** Recorded information follows **
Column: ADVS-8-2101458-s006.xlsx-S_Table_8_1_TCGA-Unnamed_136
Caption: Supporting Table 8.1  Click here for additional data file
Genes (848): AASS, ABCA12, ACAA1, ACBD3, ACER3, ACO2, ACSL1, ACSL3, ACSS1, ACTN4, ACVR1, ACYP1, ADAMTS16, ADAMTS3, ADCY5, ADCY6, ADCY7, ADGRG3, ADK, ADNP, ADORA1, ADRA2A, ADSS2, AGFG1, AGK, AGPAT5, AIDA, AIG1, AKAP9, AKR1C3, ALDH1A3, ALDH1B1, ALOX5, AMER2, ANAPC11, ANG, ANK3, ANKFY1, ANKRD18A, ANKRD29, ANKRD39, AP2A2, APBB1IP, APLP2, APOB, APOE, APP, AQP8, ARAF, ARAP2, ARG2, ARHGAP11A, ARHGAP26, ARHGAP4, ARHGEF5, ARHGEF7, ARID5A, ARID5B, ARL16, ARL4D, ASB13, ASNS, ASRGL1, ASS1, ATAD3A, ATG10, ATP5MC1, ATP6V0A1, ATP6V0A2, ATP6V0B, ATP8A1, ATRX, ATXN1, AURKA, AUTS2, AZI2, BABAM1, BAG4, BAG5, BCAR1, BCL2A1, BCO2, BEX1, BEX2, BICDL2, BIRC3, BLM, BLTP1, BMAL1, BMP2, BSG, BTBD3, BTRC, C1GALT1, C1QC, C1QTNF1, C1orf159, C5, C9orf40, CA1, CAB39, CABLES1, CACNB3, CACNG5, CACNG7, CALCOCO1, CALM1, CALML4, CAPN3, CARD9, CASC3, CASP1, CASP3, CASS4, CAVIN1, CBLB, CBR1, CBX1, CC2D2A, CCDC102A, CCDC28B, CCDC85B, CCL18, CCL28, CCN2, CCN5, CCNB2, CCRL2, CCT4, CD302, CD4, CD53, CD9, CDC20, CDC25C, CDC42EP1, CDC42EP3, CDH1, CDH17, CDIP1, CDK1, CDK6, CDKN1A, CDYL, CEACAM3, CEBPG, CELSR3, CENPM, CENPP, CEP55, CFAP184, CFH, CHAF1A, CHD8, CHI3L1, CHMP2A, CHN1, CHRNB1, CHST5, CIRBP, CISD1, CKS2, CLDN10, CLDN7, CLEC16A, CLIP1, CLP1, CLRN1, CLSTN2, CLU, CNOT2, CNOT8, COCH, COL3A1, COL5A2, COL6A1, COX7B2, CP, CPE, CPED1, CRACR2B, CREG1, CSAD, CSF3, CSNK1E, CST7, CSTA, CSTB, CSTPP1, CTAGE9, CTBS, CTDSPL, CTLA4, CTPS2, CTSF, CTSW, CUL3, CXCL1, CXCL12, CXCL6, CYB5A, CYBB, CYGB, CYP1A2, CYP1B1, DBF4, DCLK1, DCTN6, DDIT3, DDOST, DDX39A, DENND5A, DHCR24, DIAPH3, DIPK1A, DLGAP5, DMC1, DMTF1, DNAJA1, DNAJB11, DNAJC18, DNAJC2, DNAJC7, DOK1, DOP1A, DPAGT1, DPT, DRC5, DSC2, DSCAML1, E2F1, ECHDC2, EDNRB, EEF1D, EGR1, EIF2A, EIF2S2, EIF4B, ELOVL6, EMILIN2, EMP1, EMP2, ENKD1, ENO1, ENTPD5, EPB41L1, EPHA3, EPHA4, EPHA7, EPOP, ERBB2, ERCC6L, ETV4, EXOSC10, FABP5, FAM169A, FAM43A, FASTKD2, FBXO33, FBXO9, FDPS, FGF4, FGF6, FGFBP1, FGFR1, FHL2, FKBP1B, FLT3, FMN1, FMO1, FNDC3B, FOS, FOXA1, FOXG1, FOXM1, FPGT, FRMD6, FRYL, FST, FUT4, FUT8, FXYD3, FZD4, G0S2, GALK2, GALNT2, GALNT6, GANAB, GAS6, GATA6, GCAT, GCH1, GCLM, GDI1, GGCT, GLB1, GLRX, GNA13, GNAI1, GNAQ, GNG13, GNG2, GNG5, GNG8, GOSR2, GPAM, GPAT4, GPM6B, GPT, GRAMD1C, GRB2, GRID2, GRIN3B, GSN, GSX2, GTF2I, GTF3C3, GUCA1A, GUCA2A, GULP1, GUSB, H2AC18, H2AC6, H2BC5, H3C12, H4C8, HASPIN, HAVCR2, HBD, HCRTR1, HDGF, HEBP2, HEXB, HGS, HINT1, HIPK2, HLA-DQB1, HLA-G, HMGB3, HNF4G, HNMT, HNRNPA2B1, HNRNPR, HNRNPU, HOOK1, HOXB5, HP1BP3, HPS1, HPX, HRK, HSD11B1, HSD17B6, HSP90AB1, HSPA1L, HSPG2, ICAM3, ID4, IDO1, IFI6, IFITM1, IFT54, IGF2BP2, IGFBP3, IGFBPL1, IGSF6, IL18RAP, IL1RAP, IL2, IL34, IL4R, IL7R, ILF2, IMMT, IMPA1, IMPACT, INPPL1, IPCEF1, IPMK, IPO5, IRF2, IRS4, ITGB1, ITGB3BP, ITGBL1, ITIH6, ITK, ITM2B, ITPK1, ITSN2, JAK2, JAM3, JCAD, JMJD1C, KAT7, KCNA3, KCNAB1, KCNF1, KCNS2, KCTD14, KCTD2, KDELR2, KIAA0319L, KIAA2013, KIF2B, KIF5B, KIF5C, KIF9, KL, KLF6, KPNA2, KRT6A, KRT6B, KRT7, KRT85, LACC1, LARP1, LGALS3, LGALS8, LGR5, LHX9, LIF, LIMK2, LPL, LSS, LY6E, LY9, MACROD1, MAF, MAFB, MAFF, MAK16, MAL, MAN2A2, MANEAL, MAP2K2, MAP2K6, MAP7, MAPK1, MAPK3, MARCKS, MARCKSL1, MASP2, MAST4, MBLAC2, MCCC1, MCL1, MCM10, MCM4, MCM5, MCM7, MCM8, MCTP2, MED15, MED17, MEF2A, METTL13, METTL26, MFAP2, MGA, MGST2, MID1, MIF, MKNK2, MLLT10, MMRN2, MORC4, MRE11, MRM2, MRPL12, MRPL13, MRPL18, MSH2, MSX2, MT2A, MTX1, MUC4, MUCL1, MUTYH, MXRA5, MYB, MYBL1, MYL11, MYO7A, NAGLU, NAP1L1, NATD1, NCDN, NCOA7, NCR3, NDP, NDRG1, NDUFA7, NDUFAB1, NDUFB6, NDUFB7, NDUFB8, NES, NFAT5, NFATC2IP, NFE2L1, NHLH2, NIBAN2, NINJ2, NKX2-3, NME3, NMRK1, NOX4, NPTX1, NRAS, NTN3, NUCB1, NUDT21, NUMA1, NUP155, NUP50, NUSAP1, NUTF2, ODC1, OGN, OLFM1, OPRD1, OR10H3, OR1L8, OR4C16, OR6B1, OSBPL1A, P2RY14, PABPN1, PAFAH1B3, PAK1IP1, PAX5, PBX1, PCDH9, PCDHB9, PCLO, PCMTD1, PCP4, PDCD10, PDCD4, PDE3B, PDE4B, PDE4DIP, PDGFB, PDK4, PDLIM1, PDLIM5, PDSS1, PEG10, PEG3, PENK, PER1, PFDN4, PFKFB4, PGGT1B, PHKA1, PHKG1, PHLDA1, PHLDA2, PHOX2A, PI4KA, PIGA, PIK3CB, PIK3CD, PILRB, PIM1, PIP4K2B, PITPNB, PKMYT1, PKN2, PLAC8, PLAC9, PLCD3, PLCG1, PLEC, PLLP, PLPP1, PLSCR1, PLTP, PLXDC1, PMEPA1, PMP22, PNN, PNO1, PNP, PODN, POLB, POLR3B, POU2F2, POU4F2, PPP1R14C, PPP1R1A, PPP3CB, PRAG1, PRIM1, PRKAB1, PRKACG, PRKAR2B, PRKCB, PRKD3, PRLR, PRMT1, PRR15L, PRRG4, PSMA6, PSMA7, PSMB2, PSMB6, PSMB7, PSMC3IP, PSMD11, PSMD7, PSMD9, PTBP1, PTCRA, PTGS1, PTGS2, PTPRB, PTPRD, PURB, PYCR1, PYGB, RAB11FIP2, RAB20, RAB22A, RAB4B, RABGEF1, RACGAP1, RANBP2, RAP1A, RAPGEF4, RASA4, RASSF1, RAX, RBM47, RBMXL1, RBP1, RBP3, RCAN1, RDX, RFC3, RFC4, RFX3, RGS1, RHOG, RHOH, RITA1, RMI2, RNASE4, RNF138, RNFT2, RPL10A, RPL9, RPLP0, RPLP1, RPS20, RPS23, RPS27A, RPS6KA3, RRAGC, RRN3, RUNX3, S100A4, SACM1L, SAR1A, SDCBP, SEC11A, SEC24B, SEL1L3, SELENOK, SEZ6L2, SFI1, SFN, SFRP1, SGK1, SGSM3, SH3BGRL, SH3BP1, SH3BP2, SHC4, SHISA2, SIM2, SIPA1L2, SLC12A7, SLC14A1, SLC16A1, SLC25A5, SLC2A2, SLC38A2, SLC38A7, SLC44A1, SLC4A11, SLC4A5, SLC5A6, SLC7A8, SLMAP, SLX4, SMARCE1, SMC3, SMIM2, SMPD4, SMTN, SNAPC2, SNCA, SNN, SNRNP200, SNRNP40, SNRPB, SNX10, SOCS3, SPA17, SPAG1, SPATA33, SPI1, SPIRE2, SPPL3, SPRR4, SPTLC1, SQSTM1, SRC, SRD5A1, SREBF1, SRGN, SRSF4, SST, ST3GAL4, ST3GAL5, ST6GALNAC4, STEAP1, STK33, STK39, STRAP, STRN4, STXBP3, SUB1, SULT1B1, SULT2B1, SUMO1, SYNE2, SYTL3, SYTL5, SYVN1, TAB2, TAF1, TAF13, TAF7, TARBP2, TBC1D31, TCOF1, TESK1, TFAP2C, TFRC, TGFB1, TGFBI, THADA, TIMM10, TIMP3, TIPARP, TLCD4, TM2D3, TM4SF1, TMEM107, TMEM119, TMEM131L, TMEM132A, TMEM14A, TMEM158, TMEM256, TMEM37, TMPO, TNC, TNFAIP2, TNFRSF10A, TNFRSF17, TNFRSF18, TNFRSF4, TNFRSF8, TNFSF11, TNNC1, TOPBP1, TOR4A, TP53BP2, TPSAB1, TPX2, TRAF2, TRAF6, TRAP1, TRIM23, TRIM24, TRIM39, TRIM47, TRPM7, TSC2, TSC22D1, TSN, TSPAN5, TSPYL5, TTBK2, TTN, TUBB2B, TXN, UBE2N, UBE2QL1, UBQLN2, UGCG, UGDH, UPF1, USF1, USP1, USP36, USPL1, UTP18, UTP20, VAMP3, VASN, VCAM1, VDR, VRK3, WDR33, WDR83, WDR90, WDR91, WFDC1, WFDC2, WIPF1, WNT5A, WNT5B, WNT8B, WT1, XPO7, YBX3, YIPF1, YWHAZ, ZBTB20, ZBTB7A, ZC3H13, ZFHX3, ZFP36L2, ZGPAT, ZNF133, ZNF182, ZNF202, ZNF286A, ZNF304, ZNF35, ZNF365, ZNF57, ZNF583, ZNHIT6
** End of Recorded information **
Take the listing from its first line to the line containing "Caption: Supporting Table". Reproduce those lines exactly and nothing else.

Column: ADVS-8-2101458-s006.xlsx-S_Table_8_1_TCGA-Unnamed_136
Caption: Supporting Table 8.1  Click here for additional data file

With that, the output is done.